Segment Open

Cardiolipin Biosynthesis CL(i-12:0/a-21:0/i-14:0/i-19:0) (SMP0050570, PW051478)

Organism: Homo sapiens
Category: Disease

Summary:
Cardiolipin (CL) is an important component of the inner mitochondrial membrane where it constitutes about 20% of the total lipid composition. It is essential for the optimal function of numerous enzymes that are involved in mitochondrial energy metabolism. (Wikipedia) Cardiolipin biosynthesis occurs mainly in the mitochondria, but there also exists an alternative synthesis route for CDP-diacylglycerol that takes place in the endoplasmic reticulum. This second route may supplement this pathway. All membrane-localized enzymes are coloured dark green in the image. First, dihydroxyacetone phosphate (or glycerone phosphate) from glycolysis is used by the cytosolic enzyme glycerol-3-phosphate dehydrogenase [NAD(+)] to synthesize sn-glycerol 3-phosphate. Second, the mitochondrial outer membrane enzyme glycerol-3-phosphate acyltransferase esterifies an acyl-group to the sn-1 position of sn-glycerol 3-phosphate to form 1-acyl-sn-glycerol 3-phosphate (lysophosphatidic acid or LPA). Third, the enzyme 1-acyl-sn-glycerol-3-phosphate acyltransferase converts LPA into phosphatidic acid (PA or 1,2-diacyl-sn-glycerol 3-phosphate) by esterifying an acyl-group to the sn-2 position of the glycerol backbone. PA is then transferred to the inner mitochondrial membrane to continue cardiolipin synthesis. Fourth, magnesium-dependent phosphatidate cytidylyltransferase catalyzes the conversion of PA into CDP-diacylglycerol. Fifth, CDP-diacylglycerol--glycerol-3-phosphate 3-phosphatidyltransferase synthesizes phosphatidylglycerophosphate (PGP). Sixth, phosphatidylglycerophosphatase and protein-tyrosine phosphatase dephosphorylates PGP to form phosphatidylglycerol (PG). Last, cardiolipin synthase catalyzes the synthesis of cardiolipin by transferring a phosphatidyl group from a second CDP-diacylglycerol to PG. It requires a divalent metal cation cofactor. Newly synthesized cardiolipins undergo remodeling, a process carried out by the enzyme tafazzin. A mutated tafazzin gene disrupts this post-synthetic remodeling and causes Barth syndrome (BTHS), an X-linked human disease (PMID: 16973164). BTHS patients seem to lack acyl specificity and consequently, many potential cardiolipin species can exist (PMID: 16226238).

Reactions:
1. NADH + Dihydroxyacetone phosphate + Hydrogen Ion => NAD + Glycerol 3-phosphate; catalysed by Glycerol-3-phosphate dehydrogenase [NAD(+)], cytoplasmic (GPD1)
2. Isododecanoyl-CoA + Glycerol 3-phosphate => Coenzyme A + LPA(i-12:0/0:0); catalysed by Glycerol-3-phosphate acyltransferase 1, mitochondrial (GPAM)
3. LPA(i-12:0/0:0) + Anteisoheneicosanoyl-CoA => Coenzyme A + PA(i-12:0/a-21:0); catalysed by 1-acyl-sn-glycerol-3-phosphate acyltransferase epsilon (AGPAT5)
4. Cytidine triphosphate + PA(i-12:0/a-21:0) => CDP-DG(i-12:0/a-21:0) + Pyrophosphate; catalysed by Phosphatidate cytidylyltransferase 2 (CDS2); EC 2.7.7.41
5. CDP-DG(i-12:0/a-21:0) + Glycerol 3-phosphate => Cytidine monophosphate + PGP(i-12:0/a-21:0); catalysed by CDP-diacylglycerol--glycerol-3-phosphate 3-phosphatidyltransferase, mitochondrial (PGS1); EC 2.7.8.5
6. Water + PGP(i-12:0/a-21:0) => Phosphate + PG(i-12:0/a-21:0); catalysed by Phosphatidylglycerophosphatase and protein-tyrosine phosphatase 1 (PTPMT1)
7. CDP-DG(i-14:0/i-19:0) + PG(i-12:0/a-21:0) => Cytidine monophosphate + CL(i-12:0/a-21:0/i-14:0/i-19:0); catalysed by Cardiolipin synthase (CRLS1)

Linked pathways:
Glycolysis via Dihydroxyacetone phosphate

Proteins:
Phosphatidate cytidylyltransferase 2 (CDS2, O95674); Cardiolipin synthase (CRLS1, Q9UJA2); CDP-diacylglycerol--glycerol-3-phosphate 3-phosphatidyltransferase, mitochondrial (PGS1, Q32NB8); Glycerol-3-phosphate acyltransferase 1, mitochondrial (GPAM, Q9HCL2); Glycerol-3-phosphate dehydrogenase [NAD(+)], cytoplasmic (GPD1, P21695); Phosphatidylglycerophosphatase and protein-tyrosine phosphatase 1 (PTPMT1, Q8WUK0); 1-acyl-sn-glycerol-3-phosphate acyltransferase epsilon (AGPAT5, Q9NUQ2)

Metabolites:
Anteisoheneicosanoyl-CoA; CDP-DG(i-12:0/a-21:0); CDP-DG(i-14:0/i-19:0); CL(i-12:0/a-21:0/i-14:0/i-19:0); Coenzyme A; Cytidine monophosphate; Cytidine triphosphate; Dihydroxyacetone phosphate; Glycerol 3-phosphate; Hydrogen Ion; Isododecanoyl-CoA; LPA(i-12:0/0:0); NAD; NADH; PA(i-12:0/a-21:0); PG(i-12:0/a-21:0); PGP(i-12:0/a-21:0); Phosphate; Pyrophosphate; Water

References:
PMID 16678169, PMID 21173190, PMID 22409430, PMID 18238778, PMID 16460752, PMID 24549054, PMID 7772607, PMID 14702039, PMID 17974005
AGORA2 Staphylococcus aureus subsp aureus VRS4: Glycine, serine, alanine, and threonine metabolism
Organism: Staphylococcus aureus subsp aureus VRS4
21 reactions and 22 genes.

reaction | equation | compartment | EC | gene rule | PMID
ASPKi: aspartate kinase, irreversible | L-aspartate + ATP → 4-Phospho-L-aspartate + ADP | cytosol | - | 1116217.3.1228.peg or 1116217.3.1292.peg | -
ASAD: aspartate-semialdehyde dehydrogenase | L-Aspartate 4-semialdehyde + NADP+ + phosphate ⇌ 4-Phospho-L-aspartate + H+ + NADPH | cytosol | 1.2.1.11 | 1116217.3.1293_2.peg | -
CHOLD: choline dehydrogenase | Choline + NAD+ → betaine aldehyde + H+ + NADH | cytosol | 1.1.1.-, 1.1.1.1 | MQG_RS18140 | -
BETALDHx: betaine-aldehyde dehydrogenase | betaine aldehyde + H2O + NAD+ → glycine betaine + 2 H+ + NADH | cytosol | 1.2.1.8 | MQG_RS18145 | -
BETALDHy: betaine-aldehyde dehydrogenase | betaine aldehyde + H2O + NADP+ → glycine betaine + 2 H+ + NADPH | cytosol | 1.2.1.8 | MQG_RS18145 | -
GLYD: glycerate dehydrogenase | H+ + 3-hydroxypyruvate + NADH ⇌ D-glycerate + NAD+ | cytosol | 1.1.1.29 | MQG_RS16610 or MQG_RS09745 | -
GLYDy: Glycerate dehydrogenase (NADP) | H+ + 3-hydroxypyruvate + NADPH ⇌ D-glycerate + NADP+ | cytosol | 1.1.1.79, 1.1.1.81 | MQG_RS09745 or MQG_RS16610 | -
HSDx: homoserine dehydrogenase (NADH) | L-homoserine + NAD+ ⇌ L-Aspartate 4-semialdehyde + H+ + NADH | cytosol | 1.1.1.3 | 1116217.3.1229.peg | -
HSDy: homoserine dehydrogenase (NADPH) | L-homoserine + NADP+ ⇌ L-Aspartate 4-semialdehyde + H+ + NADPH | cytosol | 1.1.1.3 | 1116217.3.1229.peg | -
HSK: homoserine kinase | ATP + L-homoserine → ADP + H+ + O-phosphonato-L-homoserine(2-) | cytosol | 2.7.1.39 | 1116217.3.1231_6.peg | -
THRS: Threonine Synthase | H2O + O-phosphonato-L-homoserine(2-) → phosphate + L-threonine | cytosol | 4.2.3.1 | 1116217.3.1230.peg | -
THRAi: Threonine aldolase | L-threonine → Acetaldehyde + Glycine | cytosol | - | 1116217.3.1217.peg | -
GCCa: glycine-cleavage complex | Glycine + H+ + Lipoylprotein → S-Aminomethyldihydrolipoylprotein + CO2 | cytosol | 1.4.4.2 | MQG_RS12730 or MQG_RS12735 | -
GCCb: glycine cleavage complex | S-Aminomethyldihydrolipoylprotein + 5,6,7,8-Tetrahydrofolate → Dihydrolipolprotein + 5,10-Methylenetetrahydrofolate + Ammonium | cytosol | 2.1.2.10 | MQG_RS09235 and MQG_RS12740 | -
GCCc: glycine-cleavage complex | Dihydrolipolprotein + NAD+ → H+ + Lipoylprotein + NADH | cytosol | 1.8.1.4 | (MQG_RS09235 and unknown gene) or (MQG_RS09235 and MQG_RS12730 and MQG_RS12735) | -
GHMT2r: Glycine Hydroxymethyltransferase, Reversible | L-serine + 5,6,7,8-Tetrahydrofolate ⇌ Glycine + H2O + 5,10-Methylenetetrahydrofolate | cytosol | 2.1.2.1 | 1116217.3.1995.peg | -
GLYATi: glycine C-acetyltransferase irreversible | Acetyl-CoA + Glycine → L-2-amino-3-oxobutanoic acid + CoA | cytosol | - | 1116217.3.480_4.peg | -
THRD: L-threonine dehydrogenase | NAD+ + L-threonine → L-2-amino-3-oxobutanoic acid + H+ + NADH | cytosol | 1.1.1.103 | 1116217.3.483.peg | -
THRD_L: L-Threonine Deaminase | L-threonine → 2-Oxobutanoate + Ammonium | cytosol | 4.3.1.19 | 1116217.3.1336_2.peg or 1116217.3.1944_3.peg | -
PSERT: Phosphoserine Transaminase | 3-phosphonatooxypyruvate(3-) + L-glutamate → 2-Oxoglutarate + O-Phospho-L-serine | cytosol | 2.6.1.52 | 1116217.3.1619_3.peg | -
PSP_L: Phosphoserine Phosphatase (L-Serine) | H2O + O-Phospho-L-serine → phosphate + L-serine | cytosol | 3.1.3.3 | 1116217.3.1621_4.peg | -

Genes: 1116217.3.1293_2.peg, 1116217.3.1228.peg, 1116217.3.1292.peg, MQG_RS18145, MQG_RS18140, MQG_RS12730, MQG_RS12735, MQG_RS09235, MQG_RS12740, 1116217.3.1995.peg, 1116217.3.480_4.peg, MQG_RS16610, MQG_RS09745, 1116217.3.1229.peg, 1116217.3.1231_6.peg, 1116217.3.1619_3.peg, 1116217.3.1621_4.peg, 1116217.3.1217.peg, 1116217.3.483.peg, 1116217.3.1336_2.peg, 1116217.3.1944_3.peg, 1116217.3.1230.peg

Segment Closed

PROBLEM DETAILS =
Only the lines that contain the string "cytoplasmic" should be copied from the entries above.

YOUR SOLUTION =
1. NADH + Dihydroxyacetone phosphate + Hydrogen Ion => NAD + Glycerol 3-phosphate; catalysed by Glycerol-3-phosphate dehydrogenase [NAD(+)], cytoplasmic (GPD1)
Phosphatidate cytidylyltransferase 2 (CDS2, O95674); Cardiolipin synthase (CRLS1, Q9UJA2); CDP-diacylglycerol--glycerol-3-phosphate 3-phosphatidyltransferase, mitochondrial (PGS1, Q32NB8); Glycerol-3-phosphate acyltransferase 1, mitochondrial (GPAM, Q9HCL2); Glycerol-3-phosphate dehydrogenase [NAD(+)], cytoplasmic (GPD1, P21695); Phosphatidylglycerophosphatase and protein-tyrosine phosphatase 1 (PTPMT1, Q8WUK0); 1-acyl-sn-glycerol-3-phosphate acyltransferase epsilon (AGPAT5, Q9NUQ2)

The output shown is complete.